Author
Listed:
- Noumonvi, Koffi Dodji
- Havertz, Nils Helge
- Bohlin, Jonas
- van der Linden, Sebastian
- Nilsson, Mats B.
- Peichl, Matthias
Abstract
Peatlands play a crucial role in global carbon storage and methane emissions. Microtopographic features (hummocks, hollows, and lawns) are one of their main characteristics. These features strongly influence hydrological and biogeochemical processes, affecting vegetation patterns and greenhouse gas exchanges.
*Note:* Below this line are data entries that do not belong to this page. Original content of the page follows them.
Organism: Alloacidobacterium dinghuense. Proteins placed by automatic annotation (unreviewed entries).

Sub-pathway: L-proline from L-glutamate 5-semialdehyde
Step 1 of 1: pyrroline-5-carboxylate reductase (EC 1.5.1.2). Genes: proC (H7849_13865, A0A7G8BCK0)
  L-proline + NAD(+) = (S)-1-pyrroline-5-carboxylate + NADH + 2 H(+) [RHEA:14105]
  L-proline + NADP(+) = (S)-1-pyrroline-5-carboxylate + NADPH + 2 H(+) [RHEA:14109]

Pathway: L-proline biosynthesis (amino-acid biosynthesis) in Alloacidobacterium dinghuense.
Organism: Fonsecaea nubica. Proteins placed by automatic annotation (unreviewed entries).

Sub-pathway: L-glutamate 5-semialdehyde from L-glutamate
Step 2 of 2: glutamate-5-semialdehyde dehydrogenase (EC 1.2.1.41). Genes: AYO20_05861 (A0A178CYG3)
  L-glutamate 5-semialdehyde + phosphate + NADP(+) = L-glutamyl 5-phosphate + NADPH + H(+) [RHEA:19541]

Sub-pathway: L-proline from L-glutamate 5-semialdehyde
Step 1 of 1: pyrroline-5-carboxylate reductase (EC 1.5.1.2). Genes: AYO20_03944 (A0A178D477)
  L-proline + NADP(+) = (S)-1-pyrroline-5-carboxylate + NADPH + 2 H(+) [RHEA:14109]

Not placed at a step:
Other members. Genes: AYO20_11448 (A0A178BV31)

Pathway: L-proline biosynthesis (amino-acid biosynthesis) in Fonsecaea nubica.
L-proline biosynthesis in Paenibacillus agilis

Class: Amino-acid biosynthesis. Proteins placed by automatic annotation (unreviewed entries).

Sub-pathway: L-glutamate 5-semialdehyde from L-glutamate
Step 1 of 2: glutamate 5-kinase (EC 2.7.2.11). Genes: proB (FPZ44_07660, A0A559IZA9)
  L-glutamate + ATP = L-glutamyl 5-phosphate + ADP [RHEA:14877]
Step 2 of 2: glutamate-5-semialdehyde dehydrogenase (EC 1.2.1.41). Genes: proA (FPZ44_07655, A0A559IZ88)
  L-glutamate 5-semialdehyde + phosphate + NADP(+) = L-glutamyl 5-phosphate + NADPH + H(+) [RHEA:19541]

Sub-pathway: L-glutamate 5-semialdehyde from L-ornithine
Step 1 of 1: ornithine aminotransferase (EC 2.6.1.13). Genes: rocD (FPZ44_09785, A0A559J448)
  a 2-oxocarboxylate + L-ornithine = L-glutamate 5-semialdehyde + an L-alpha-amino acid [RHEA:13877]

Sub-pathway: L-proline from L-glutamate 5-semialdehyde
Step 1 of 1: pyrroline-5-carboxylate reductase (EC 1.5.1.2). Genes: proC (FPZ44_15565, A0A559J381)
  L-proline + NAD(+) = (S)-1-pyrroline-5-carboxylate + NADH + 2 H(+) [RHEA:14105]
  L-proline + NADP(+) = (S)-1-pyrroline-5-carboxylate + NADPH + 2 H(+) [RHEA:14109]
Step 1 of 1: pyrroline-5-carboxylate reductase (EC 1.5.1.2). Genes: proC (FPZ44_07650, A0A559IZ93)
  L-proline + NADP(+) = (S)-1-pyrroline-5-carboxylate + NADPH + 2 H(+) [RHEA:14109]
  L-proline + NAD(+) = (S)-1-pyrroline-5-carboxylate + NADH + 2 H(+) [RHEA:14105]
Organism: Burkholderia ambifaria AMMD. Proteins placed by automatic annotation (unreviewed entries).

Sub-pathway: L-proline from L-glutamate 5-semialdehyde
Step 1 of 1: pyrroline-5-carboxylate reductase (EC 1.5.1.2). Genes: proC (Bamb_0620, Q0BI44)
  L-proline + NADP(+) = (S)-1-pyrroline-5-carboxylate + NADPH + 2 H(+) [RHEA:14109]
  L-proline + NAD(+) = (S)-1-pyrroline-5-carboxylate + NADH + 2 H(+) [RHEA:14105]

Pathway: L-proline biosynthesis (amino-acid biosynthesis) in Burkholderia ambifaria AMMD.
Organism: Candidatus Accumulibacter adjunctus. Proteins placed by automatic annotation (unreviewed entries).

Sub-pathway: L-glutamate 5-semialdehyde from L-glutamate
Step 1 of 2: glutamate 5-kinase (EC 2.7.2.11). Genes: proB (AW08_01115, A0A011NUR1)
  L-glutamate + ATP = L-glutamyl 5-phosphate + ADP [RHEA:14877]
Step 2 of 2: glutamate-5-semialdehyde dehydrogenase (EC 1.2.1.41). Genes: proA (AW08_03570, A0A011NK32)
  L-glutamate 5-semialdehyde + phosphate + NADP(+) = L-glutamyl 5-phosphate + NADPH + H(+) [RHEA:19541]

Sub-pathway: L-proline from L-glutamate 5-semialdehyde
Step 1 of 1: pyrroline-5-carboxylate reductase (EC 1.5.1.2). Genes: proC (AW08_02586, A0A011NPF8)
  L-proline + NADP(+) = (S)-1-pyrroline-5-carboxylate + NADPH + 2 H(+) [RHEA:14109]
  L-proline + NAD(+) = (S)-1-pyrroline-5-carboxylate + NADH + 2 H(+) [RHEA:14105]

Pathway: L-proline biosynthesis (amino-acid biosynthesis) in Candidatus Accumulibacter adjunctus.
L-proline biosynthesis in Bartonella callosciuri

Class: Amino-acid biosynthesis. Proteins placed by automatic annotation (unreviewed entries).

Sub-pathway: L-glutamate 5-semialdehyde from L-glutamate
Step 1 of 2: glutamate 5-kinase (EC 2.7.2.11). Genes: proB (HNQ69_000436, A0A840NTN5)
  L-glutamate + ATP = L-glutamyl 5-phosphate + ADP [RHEA:14877]
Step 2 of 2: glutamate-5-semialdehyde dehydrogenase (EC 1.2.1.41). Genes: proA (HNQ69_000437, A0A840NL10)
  L-glutamate 5-semialdehyde + phosphate + NADP(+) = L-glutamyl 5-phosphate + NADPH + H(+) [RHEA:19541]
L-proline biosynthesis in Rubrivivax rivuli

Class: Amino-acid biosynthesis. Proteins placed by automatic annotation (unreviewed entries).

Sub-pathway: L-glutamate 5-semialdehyde from L-glutamate
Step 1 of 2: glutamate 5-kinase (EC 2.7.2.11). Genes: proB (EOE66_20570, A0A437R9D3)
  L-glutamate + ATP = L-glutamyl 5-phosphate + ADP [RHEA:14877]
Step 2 of 2: glutamate-5-semialdehyde dehydrogenase (EC 1.2.1.41). Genes: proA (EOE66_00240, A0A437RQI6)
  L-glutamate 5-semialdehyde + phosphate + NADP(+) = L-glutamyl 5-phosphate + NADPH + H(+) [RHEA:19541]

Sub-pathway: L-proline from L-glutamate 5-semialdehyde
Step 1 of 1: pyrroline-5-carboxylate reductase (EC 1.5.1.2). Genes: proC (EOE66_02745, A0A437RS18)
  L-proline + NADP(+) = (S)-1-pyrroline-5-carboxylate + NADPH + 2 H(+) [RHEA:14109]
  L-proline + NAD(+) = (S)-1-pyrroline-5-carboxylate + NADH + 2 H(+) [RHEA:14105]
L-proline biosynthesis in Spizaetus tyrannus

Class: Amino-acid biosynthesis. Proteins placed by automatic annotation (unreviewed entries).

Sub-pathway: L-glutamate 5-semialdehyde from L-glutamate
Step 2 of 2: glutamate-5-semialdehyde dehydrogenase (EC 1.2.1.41); glutamate 5-kinase (EC 2.7.2.11). Genes: Aldh18a1 (SPITYR_R02928, A0A7L0CJV8)
  L-glutamate 5-semialdehyde + phosphate + NADP(+) = L-glutamyl 5-phosphate + NADPH + H(+) [RHEA:19541]
  L-glutamate + ATP = L-glutamyl 5-phosphate + ADP [RHEA:14877]

Sub-pathway: L-glutamate 5-semialdehyde from L-ornithine
Step 1 of 1: ornithine aminotransferase (EC 2.6.1.13). Genes: Oat (SPITYR_R14438, A0A7L0BYM7)
  a 2-oxocarboxylate + L-ornithine = L-glutamate 5-semialdehyde + an L-alpha-amino acid [RHEA:13877]
  L-ornithine + 2-oxoglutarate = L-glutamate 5-semialdehyde + L-glutamate [RHEA:25160]

Sub-pathway: L-proline from L-glutamate 5-semialdehyde
Step 1 of 1: pyrroline-5-carboxylate reductase (EC 1.5.1.2). Genes: Pycr3 (SPITYR_R08067, A0A7L0BYP2)
  L-proline + NAD(+) = (S)-1-pyrroline-5-carboxylate + NADH + 2 H(+) [RHEA:14105]
  L-proline + NADP(+) = (S)-1-pyrroline-5-carboxylate + NADPH + 2 H(+) [RHEA:14109]
Step 1 of 1: pyrroline-5-carboxylate reductase (EC 1.5.1.2). Genes: Pycr2 (SPITYR_R09590, A0A7L0C847)
  L-proline + NADP(+) = (S)-1-pyrroline-5-carboxylate + NADPH + 2 H(+) [RHEA:14109]
  L-proline + NAD(+) = (S)-1-pyrroline-5-carboxylate + NADH + 2 H(+) [RHEA:14105]
Cysteine Metabolism in Idiomarina woesei DSM 27808
Subsystem of EMBL GEMs Idiomarina woesei DSM 27808, a genome-scale metabolic model of Idiomarina woesei DSM 27808. It holds 12 reactions and 18 genes.
The model file names no subsystems; reactions are grouped by the subsystem or pathway that their identifiers have in BiGG, VMH, KEGG or MetaCyc.

reaction | equation | compartment | EC | gene rule | PMID
AMPTASECG: Alanyl aminopeptidase (cys-gly) | Cys-Gly + H2O → L-Cysteine + Glycine | cytosol | 3.4.13.18 | WP_055437929.1 or WP_055438585.1 or WP_055439194.1 or WP_055439639.1 or WP_055439663.1 | -
CYSDS: Cysteine Desulfhydrase | L-Cysteine + H2O → Hydrogen sulfide + Ammonium + Pyruvate | cytosol | 4.4.1.8 | WP_055438002.1 or WP_055439389.1 | -
CYSS: Cysteine synthase | O-Acetyl-L-serine + Hydrogen sulfide → Acetate + L-Cysteine + H+ | cytosol | 2.5.1.65 | WP_055439530.1 | -
CYSDSF: Cysteine desulfurase | L-Cysteine → L-Alanine + Sulfur | cytosol | - | WP_055439194.1 | -
SADT2: Sulfate adenyltransferase | ATP + GTP + H2O + Sulfate → Adenosine 5'-phosphosulfate + GDP + Phosphate + Diphosphate | cytosol | 2.7.7.4 | WP_055439032.1 | -
ADSK: Adenylyl-sulfate kinase | Adenosine 5'-phosphosulfate + ATP → ADP + H+ + 3'-Phosphoadenylyl sulfate | cytosol | 2.7.1.25 | WP_055439151.1 | -
PAPSR: Phosphoadenylyl-sulfate reductase (thioredoxin) | 3'-Phosphoadenylyl sulfate + Reduced thioredoxin → 2 H+ + Adenosine 3',5'-bisphosphate + Sulfite + Oxidized thioredoxin | cytosol | 1.8.4.8 | WP_055438824.1 or WP_055438940.1 | -
BPNT: 3',5'-bisphosphate nucleotidase | H2O + Adenosine 3',5'-bisphosphate → AMP + Phosphate | cytosol | 3.1.3.7 | WP_055439713.1 | -
SULR: Sulfite reductase  NADPH2 | 5 H+ + 3 NADPH + Sulfite → 3 H2O + Hydrogen sulfide + 3 NADP+ | cytosol | 1.8.1.2 | WP_055439909.1 | -
PAPSR2: Phosphoadenylyl-sulfate reductase (glutaredoxin) | Glutaredoxin (reduced) + 3'-Phosphoadenylyl sulfate → Glutaredoxin (oxidized) + 2 H+ + Adenosine 3',5'-bisphosphate + Sulfite | cytosol | 1.8.4.8 | WP_055437845.1 or WP_055438174.1 | -
SERAT: Serine O-acetyltransferase | Acetyl-CoA + L-Serine ⇌ O-Acetyl-L-serine + CoA | cytosol | 2.3.1.30 | WP_055439452.1 | -
SLCYSS: O-acetyl-L-serine sulfhydrylase | O-Acetyl-L-serine + Thiosulfate → Acetate + S-Sulfo-L-cysteine | cytosol | 2.5.1.47 | WP_055439878.1 | -

Genes: WP_055439151.1, WP_055437929.1, WP_055438585.1, WP_055439194.1, WP_055439639.1, WP_055439663.1, WP_055439713.1, WP_055438002.1, WP_055439389.1, WP_055439530.1, WP_055438824.1, WP_055438940.1, WP_055437845.1, WP_055438174.1, WP_055439032.1, WP_055439452.1, WP_055439878.1, WP_055439909.1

Traditional methods for mapping peatland microtopography often rely on complex algorithms or require extensive field data, typically producing only a binary hummock-hollow classification. These shortcomings limit their applicability for large-scale studies. To address these challenges, we developed and validated HuHoLa (Hummock-Hollow-Lawn), an easy applicable and scalable model that classifies peatland microtopography using only a digital elevation model (DEM). HuHoLa applies a sink-filling approach to generate classifications, with a key feature being a threshold value to better capture the subtle variations in the non-flat lawn features. In addition to the microtopographic classification, the model provides a secondary output that acts as a proxy for water table depth (WTD) and soil temperature (Ts), thus offering a useful tool for understanding spatial variations in WTD and Ts across peatland landscapes. HuHoLa delivers a more nuanced and realistic depiction of peatland surface structure compared to traditional binary methods, with field-based validation demonstrating robust performance (Kappa coefficients of 0.62 and 0.81 for DEM resolutions of 30 cm and 50 cm, respectively) that outperforms traditional binary classification approaches (Kappa < 0.5 for DEM resolutions between 10 and 25 cm). The model is particularly suited for large-scale research applications. Its simplicity, requiring only a DEM, combined with its multi-purpose use, makes it an effective tool for advancing peatland studies and integrating with land surface models.
Suggested Citation
Noumonvi, Koffi Dodji & Havertz, Nils Helge & Bohlin, Jonas & van der Linden, Sebastian & Nilsson, Mats B. & Peichl, Matthias, 2025.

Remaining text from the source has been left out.